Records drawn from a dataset

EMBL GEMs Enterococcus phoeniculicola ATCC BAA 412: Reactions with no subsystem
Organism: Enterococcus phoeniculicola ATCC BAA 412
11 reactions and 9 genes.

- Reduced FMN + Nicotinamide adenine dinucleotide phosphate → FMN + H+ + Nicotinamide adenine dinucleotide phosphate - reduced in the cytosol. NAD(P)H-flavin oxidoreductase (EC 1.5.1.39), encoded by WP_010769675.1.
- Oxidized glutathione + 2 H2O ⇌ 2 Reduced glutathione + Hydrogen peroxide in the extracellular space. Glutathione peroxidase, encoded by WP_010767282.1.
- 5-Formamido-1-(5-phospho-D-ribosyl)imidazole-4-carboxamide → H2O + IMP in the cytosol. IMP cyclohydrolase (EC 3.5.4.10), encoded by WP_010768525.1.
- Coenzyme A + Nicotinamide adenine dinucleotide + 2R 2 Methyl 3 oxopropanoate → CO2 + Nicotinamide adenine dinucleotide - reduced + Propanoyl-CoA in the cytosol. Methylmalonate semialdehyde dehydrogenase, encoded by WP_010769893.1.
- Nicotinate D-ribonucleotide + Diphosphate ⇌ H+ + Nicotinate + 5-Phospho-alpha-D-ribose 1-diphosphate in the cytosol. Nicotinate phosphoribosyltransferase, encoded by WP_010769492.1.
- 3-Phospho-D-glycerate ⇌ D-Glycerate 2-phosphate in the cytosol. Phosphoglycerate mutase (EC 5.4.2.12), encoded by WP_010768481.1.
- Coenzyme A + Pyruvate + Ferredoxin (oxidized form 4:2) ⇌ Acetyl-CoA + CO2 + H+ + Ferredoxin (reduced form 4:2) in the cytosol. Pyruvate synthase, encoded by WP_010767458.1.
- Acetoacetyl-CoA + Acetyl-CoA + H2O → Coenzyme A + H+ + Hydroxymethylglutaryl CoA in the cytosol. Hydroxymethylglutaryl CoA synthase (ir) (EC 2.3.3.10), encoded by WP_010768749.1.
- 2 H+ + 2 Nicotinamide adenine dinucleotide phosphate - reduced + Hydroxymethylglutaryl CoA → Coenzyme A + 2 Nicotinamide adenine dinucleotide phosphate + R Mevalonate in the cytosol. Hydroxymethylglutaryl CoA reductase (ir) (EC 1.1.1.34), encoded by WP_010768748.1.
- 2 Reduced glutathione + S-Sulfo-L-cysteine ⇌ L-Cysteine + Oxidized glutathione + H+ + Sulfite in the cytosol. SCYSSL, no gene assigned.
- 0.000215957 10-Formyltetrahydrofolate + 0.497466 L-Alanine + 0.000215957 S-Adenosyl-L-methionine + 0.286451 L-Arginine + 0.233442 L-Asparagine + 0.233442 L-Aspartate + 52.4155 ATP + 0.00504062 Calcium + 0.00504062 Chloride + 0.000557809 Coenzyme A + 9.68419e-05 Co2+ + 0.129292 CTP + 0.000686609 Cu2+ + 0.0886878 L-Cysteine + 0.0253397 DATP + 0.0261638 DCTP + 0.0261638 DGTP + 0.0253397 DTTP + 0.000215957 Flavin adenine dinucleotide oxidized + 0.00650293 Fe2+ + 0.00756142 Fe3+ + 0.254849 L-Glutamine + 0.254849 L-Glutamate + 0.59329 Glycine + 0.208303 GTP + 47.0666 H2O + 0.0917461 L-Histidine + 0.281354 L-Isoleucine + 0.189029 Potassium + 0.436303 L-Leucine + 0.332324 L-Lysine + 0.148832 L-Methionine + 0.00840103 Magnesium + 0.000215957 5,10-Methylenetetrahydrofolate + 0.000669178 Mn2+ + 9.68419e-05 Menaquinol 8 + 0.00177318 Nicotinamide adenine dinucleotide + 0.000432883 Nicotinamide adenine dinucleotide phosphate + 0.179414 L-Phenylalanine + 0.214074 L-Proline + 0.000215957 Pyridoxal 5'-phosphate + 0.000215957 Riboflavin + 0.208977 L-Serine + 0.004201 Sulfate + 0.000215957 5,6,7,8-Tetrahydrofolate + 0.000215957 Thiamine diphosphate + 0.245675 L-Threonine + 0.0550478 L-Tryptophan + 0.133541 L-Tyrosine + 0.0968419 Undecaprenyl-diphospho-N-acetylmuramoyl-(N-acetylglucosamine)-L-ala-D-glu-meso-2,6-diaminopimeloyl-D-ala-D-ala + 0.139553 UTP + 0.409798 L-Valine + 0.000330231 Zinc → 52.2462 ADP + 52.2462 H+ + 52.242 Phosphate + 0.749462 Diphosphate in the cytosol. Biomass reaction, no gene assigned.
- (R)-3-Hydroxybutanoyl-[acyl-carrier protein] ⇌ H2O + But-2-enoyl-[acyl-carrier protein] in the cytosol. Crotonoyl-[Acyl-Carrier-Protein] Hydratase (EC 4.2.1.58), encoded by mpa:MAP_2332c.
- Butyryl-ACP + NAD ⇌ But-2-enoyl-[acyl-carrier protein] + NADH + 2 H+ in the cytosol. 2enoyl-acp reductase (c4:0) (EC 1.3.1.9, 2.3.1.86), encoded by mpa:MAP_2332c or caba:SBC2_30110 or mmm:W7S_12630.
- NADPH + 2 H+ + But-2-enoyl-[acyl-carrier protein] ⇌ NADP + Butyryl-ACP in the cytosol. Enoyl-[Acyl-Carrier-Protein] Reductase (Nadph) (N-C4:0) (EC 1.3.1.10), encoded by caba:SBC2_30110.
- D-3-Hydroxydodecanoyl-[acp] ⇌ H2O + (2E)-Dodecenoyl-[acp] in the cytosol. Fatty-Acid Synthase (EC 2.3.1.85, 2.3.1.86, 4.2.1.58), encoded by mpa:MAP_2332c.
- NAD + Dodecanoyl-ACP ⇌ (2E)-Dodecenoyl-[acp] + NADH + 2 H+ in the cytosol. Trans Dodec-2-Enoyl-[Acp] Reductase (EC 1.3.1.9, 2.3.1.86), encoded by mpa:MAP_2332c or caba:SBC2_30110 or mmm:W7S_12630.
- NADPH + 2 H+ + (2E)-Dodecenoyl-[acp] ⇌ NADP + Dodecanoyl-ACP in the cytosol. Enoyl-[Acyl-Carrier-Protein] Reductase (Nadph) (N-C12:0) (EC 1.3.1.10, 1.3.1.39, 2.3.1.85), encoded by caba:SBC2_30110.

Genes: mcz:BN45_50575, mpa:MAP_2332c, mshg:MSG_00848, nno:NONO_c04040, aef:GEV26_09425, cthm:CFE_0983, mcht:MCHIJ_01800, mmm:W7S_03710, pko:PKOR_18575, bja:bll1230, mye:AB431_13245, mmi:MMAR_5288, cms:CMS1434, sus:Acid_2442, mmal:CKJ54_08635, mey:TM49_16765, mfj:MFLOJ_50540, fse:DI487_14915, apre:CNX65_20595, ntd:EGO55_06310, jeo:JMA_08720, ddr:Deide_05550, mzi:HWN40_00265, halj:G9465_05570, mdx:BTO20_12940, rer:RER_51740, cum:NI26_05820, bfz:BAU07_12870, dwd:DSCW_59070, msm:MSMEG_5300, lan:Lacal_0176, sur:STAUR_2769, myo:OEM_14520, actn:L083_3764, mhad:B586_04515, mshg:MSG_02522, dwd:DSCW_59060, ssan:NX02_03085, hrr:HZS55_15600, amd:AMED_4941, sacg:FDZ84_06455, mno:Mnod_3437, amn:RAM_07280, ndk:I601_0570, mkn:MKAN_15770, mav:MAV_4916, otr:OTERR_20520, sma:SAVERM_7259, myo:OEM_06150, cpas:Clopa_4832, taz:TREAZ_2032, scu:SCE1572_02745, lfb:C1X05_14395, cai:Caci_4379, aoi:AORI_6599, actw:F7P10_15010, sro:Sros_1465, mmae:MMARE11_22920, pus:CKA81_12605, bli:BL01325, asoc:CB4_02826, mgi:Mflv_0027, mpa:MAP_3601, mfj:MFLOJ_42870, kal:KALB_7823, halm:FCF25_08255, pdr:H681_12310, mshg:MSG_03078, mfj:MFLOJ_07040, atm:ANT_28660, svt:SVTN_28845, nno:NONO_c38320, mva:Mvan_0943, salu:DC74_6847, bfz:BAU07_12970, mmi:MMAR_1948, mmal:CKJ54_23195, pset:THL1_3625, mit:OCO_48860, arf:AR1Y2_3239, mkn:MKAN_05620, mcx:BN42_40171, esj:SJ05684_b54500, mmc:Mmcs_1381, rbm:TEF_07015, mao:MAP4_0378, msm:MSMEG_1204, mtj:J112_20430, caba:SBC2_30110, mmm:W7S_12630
---
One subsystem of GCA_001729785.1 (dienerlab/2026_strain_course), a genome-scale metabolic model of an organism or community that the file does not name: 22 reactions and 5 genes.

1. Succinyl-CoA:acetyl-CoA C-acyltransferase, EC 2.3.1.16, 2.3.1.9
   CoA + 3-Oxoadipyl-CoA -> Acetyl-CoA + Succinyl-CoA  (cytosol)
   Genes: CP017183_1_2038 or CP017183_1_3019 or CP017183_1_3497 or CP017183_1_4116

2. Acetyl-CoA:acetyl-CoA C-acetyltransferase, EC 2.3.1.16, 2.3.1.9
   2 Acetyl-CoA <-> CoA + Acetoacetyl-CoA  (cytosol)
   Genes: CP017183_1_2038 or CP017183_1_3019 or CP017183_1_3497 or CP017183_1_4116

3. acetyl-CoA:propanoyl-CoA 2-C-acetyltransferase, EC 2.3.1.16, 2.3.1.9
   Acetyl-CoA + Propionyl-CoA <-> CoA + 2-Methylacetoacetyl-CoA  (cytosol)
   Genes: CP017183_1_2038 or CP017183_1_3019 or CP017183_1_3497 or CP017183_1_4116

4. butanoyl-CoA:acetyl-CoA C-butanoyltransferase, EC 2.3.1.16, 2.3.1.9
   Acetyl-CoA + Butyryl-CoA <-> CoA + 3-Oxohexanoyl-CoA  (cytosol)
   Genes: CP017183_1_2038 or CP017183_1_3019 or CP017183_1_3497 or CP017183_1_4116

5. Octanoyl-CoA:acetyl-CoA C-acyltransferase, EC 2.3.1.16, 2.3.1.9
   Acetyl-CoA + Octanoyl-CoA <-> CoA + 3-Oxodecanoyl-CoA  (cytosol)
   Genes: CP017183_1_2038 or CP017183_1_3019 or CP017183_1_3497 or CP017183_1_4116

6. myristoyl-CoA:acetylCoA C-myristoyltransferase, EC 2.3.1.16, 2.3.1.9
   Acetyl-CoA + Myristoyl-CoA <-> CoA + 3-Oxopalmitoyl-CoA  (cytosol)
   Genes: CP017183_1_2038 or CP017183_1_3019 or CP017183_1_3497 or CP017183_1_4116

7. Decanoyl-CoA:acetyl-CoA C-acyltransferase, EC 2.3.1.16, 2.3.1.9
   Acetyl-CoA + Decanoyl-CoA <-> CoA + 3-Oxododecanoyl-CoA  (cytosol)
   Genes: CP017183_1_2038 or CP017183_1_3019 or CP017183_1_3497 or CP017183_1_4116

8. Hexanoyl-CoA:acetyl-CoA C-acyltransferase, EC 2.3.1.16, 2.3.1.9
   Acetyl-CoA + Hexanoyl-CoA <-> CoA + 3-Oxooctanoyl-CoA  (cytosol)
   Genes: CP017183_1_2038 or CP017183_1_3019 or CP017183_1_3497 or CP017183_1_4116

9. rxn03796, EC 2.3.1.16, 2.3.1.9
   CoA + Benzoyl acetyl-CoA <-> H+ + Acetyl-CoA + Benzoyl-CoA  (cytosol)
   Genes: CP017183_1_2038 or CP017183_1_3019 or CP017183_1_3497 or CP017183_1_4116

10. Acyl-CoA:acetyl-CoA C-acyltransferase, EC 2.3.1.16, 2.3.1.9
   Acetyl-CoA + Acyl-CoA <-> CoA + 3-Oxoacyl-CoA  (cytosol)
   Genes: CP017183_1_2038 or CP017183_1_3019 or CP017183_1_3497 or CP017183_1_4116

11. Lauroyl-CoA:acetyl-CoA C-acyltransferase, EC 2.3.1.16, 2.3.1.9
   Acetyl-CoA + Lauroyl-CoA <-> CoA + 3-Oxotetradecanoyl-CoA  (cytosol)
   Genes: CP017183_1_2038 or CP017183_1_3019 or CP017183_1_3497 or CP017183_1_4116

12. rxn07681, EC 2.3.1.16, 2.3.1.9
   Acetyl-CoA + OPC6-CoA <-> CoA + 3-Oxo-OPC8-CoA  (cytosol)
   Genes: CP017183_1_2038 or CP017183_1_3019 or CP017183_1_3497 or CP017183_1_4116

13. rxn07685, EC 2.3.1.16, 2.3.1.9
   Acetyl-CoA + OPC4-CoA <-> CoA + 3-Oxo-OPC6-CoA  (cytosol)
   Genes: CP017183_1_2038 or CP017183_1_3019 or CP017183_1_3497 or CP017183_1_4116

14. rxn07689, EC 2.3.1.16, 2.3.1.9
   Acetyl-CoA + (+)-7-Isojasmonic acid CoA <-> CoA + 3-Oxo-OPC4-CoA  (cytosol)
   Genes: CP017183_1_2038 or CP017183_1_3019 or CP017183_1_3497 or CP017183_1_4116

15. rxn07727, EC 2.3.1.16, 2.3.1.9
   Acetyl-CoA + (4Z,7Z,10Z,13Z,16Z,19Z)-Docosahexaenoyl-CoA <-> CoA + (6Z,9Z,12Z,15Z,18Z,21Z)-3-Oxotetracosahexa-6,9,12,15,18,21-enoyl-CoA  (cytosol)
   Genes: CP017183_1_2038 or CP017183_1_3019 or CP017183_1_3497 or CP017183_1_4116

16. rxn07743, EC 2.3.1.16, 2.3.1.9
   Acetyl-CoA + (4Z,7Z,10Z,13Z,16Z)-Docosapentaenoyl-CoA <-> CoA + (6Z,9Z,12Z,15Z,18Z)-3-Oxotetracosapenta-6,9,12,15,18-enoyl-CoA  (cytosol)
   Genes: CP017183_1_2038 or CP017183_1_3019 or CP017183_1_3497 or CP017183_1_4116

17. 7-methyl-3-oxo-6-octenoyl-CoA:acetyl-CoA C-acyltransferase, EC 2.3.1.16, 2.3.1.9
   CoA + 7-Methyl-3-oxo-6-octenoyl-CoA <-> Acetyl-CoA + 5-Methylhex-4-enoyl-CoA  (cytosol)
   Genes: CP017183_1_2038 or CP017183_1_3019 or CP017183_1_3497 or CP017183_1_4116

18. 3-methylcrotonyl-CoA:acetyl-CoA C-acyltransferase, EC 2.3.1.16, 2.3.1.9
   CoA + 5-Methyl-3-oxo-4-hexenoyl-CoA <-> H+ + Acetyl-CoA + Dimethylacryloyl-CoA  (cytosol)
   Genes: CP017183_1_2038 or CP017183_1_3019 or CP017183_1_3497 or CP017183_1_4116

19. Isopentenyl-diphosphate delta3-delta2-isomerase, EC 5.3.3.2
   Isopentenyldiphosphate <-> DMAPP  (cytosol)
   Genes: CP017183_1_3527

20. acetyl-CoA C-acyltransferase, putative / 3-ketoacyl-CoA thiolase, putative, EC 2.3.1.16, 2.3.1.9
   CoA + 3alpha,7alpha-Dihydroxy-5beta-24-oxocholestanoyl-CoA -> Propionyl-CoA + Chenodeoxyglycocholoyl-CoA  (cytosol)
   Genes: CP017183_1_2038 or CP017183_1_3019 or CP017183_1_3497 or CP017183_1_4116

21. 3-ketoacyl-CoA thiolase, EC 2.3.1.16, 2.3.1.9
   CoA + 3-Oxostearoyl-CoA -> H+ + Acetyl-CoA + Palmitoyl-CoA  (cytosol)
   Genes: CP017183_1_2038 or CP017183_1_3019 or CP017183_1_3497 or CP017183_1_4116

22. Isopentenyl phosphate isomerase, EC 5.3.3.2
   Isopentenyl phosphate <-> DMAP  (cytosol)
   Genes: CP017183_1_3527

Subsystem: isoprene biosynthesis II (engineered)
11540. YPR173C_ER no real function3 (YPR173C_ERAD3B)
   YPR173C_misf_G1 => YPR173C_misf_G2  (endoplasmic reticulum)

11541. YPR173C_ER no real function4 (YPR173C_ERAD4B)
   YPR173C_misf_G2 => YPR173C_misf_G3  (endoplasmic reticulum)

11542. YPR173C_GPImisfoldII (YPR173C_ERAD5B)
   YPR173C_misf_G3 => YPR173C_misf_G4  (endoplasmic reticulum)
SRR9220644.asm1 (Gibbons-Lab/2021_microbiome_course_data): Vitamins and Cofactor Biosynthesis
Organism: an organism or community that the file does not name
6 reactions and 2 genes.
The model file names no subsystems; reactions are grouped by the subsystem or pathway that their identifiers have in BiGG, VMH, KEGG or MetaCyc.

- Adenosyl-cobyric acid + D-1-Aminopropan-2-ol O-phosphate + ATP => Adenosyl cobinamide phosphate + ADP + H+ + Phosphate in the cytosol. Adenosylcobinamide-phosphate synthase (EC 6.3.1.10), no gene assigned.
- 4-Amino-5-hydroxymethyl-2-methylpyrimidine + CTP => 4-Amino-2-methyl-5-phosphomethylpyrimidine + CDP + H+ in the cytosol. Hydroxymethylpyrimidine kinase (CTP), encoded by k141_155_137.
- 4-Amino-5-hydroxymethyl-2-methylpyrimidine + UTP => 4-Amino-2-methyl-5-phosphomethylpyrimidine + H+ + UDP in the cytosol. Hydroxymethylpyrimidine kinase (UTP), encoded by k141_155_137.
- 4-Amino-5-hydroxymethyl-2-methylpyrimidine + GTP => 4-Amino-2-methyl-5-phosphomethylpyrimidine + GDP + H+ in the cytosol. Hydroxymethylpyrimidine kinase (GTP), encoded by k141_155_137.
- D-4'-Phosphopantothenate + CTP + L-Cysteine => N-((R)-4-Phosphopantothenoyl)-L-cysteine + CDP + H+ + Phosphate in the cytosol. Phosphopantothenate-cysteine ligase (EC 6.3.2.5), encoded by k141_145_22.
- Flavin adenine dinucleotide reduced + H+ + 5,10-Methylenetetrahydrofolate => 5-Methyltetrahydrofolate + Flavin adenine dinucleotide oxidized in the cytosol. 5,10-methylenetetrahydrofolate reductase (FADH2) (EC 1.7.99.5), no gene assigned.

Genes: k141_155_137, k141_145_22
---
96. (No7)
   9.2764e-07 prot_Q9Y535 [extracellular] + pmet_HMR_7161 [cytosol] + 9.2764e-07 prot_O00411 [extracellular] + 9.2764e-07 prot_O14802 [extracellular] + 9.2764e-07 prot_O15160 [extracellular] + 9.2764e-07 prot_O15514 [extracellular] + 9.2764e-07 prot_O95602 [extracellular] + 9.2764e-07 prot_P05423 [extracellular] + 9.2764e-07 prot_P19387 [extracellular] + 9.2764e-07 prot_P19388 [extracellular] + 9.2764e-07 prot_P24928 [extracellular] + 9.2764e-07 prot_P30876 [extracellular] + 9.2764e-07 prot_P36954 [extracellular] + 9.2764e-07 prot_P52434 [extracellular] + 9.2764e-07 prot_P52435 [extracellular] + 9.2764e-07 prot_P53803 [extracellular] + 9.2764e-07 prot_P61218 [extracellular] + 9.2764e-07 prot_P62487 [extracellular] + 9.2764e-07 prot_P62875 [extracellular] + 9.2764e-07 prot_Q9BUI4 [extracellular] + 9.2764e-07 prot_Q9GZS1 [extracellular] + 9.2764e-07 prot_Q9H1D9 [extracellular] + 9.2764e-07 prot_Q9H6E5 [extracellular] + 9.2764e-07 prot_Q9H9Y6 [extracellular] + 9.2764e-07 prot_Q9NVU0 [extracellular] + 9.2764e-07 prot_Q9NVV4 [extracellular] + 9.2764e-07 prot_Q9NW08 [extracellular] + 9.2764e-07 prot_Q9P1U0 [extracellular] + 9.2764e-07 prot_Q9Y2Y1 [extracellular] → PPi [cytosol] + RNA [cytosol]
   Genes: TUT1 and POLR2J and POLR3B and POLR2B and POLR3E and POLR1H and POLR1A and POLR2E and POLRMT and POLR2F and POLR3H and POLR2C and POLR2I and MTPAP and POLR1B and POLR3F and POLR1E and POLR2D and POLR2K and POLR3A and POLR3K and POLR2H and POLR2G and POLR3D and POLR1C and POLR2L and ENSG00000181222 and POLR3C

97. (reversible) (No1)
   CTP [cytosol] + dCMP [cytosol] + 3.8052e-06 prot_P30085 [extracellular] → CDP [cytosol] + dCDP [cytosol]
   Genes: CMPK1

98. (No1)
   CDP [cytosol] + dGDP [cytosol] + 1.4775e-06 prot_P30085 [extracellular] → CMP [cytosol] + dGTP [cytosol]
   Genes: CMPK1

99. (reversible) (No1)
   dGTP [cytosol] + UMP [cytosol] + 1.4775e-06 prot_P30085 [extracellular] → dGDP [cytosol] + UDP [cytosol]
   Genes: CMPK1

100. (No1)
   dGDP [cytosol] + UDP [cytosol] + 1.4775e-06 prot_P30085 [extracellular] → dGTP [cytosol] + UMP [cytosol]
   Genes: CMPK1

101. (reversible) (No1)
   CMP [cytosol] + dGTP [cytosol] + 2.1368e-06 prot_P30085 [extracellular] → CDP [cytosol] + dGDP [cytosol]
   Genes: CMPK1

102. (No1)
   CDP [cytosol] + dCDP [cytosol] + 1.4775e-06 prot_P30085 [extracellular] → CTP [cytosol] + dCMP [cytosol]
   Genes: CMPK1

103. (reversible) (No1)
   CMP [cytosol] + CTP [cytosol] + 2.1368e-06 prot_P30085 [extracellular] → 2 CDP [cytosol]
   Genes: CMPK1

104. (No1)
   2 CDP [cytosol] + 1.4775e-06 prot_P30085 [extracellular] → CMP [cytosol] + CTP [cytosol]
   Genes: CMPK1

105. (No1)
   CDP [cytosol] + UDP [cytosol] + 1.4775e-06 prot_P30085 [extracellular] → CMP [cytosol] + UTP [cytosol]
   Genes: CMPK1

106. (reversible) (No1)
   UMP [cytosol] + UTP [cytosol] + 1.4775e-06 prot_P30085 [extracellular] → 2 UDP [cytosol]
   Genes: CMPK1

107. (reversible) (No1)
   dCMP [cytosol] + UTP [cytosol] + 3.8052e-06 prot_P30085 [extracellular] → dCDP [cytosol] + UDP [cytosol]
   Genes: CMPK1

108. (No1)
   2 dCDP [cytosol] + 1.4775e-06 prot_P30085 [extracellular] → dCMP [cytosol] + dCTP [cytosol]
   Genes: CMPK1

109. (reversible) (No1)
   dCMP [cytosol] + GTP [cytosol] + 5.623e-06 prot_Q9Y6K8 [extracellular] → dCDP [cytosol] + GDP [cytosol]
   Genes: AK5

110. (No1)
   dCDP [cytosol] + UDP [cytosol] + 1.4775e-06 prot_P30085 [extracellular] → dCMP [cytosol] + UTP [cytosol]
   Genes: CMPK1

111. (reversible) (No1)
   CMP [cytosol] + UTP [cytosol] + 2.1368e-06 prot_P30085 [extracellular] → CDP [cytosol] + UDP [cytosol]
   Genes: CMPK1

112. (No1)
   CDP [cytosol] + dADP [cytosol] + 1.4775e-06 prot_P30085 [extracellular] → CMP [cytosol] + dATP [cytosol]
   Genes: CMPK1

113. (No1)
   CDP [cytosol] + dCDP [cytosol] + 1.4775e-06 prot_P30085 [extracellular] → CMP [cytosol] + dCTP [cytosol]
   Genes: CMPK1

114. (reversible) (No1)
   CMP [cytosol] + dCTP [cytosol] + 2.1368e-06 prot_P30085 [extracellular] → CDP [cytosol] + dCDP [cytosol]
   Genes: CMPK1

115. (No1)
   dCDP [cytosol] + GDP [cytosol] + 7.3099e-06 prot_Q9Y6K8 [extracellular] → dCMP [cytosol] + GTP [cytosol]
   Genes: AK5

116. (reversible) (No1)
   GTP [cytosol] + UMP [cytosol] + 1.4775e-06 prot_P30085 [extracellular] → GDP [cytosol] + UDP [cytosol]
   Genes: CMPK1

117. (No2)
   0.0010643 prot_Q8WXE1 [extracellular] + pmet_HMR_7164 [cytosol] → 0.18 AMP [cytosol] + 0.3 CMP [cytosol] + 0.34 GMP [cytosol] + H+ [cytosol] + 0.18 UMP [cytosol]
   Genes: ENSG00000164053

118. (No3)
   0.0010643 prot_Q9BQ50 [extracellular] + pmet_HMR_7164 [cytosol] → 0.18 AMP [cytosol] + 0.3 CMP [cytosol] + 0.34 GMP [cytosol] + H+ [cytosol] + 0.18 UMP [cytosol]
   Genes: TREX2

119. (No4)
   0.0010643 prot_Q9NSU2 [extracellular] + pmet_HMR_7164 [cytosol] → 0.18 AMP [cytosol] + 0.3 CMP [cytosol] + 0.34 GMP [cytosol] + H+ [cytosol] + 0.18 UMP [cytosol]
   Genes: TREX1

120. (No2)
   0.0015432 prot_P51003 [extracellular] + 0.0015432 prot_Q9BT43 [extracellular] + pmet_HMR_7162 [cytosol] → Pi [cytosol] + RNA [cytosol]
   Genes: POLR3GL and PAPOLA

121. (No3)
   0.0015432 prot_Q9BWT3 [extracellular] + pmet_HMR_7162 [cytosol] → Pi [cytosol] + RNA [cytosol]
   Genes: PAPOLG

ASSIGNMENT:
Copy out, word for word, the part of the entries above that begins at the line with "99. (reversible) (No1)" and ends at the line with "101. (reversible) (No1)", including both.

WORKED SOLUTION:
99. (reversible) (No1)
   dGTP [cytosol] + UMP [cytosol] + 1.4775e-06 prot_P30085 [extracellular] → dGDP [cytosol] + UDP [cytosol]
   Genes: CMPK1

100. (No1)
   dGDP [cytosol] + UDP [cytosol] + 1.4775e-06 prot_P30085 [extracellular] → dGTP [cytosol] + UMP [cytosol]
   Genes: CMPK1

101. (reversible) (No1)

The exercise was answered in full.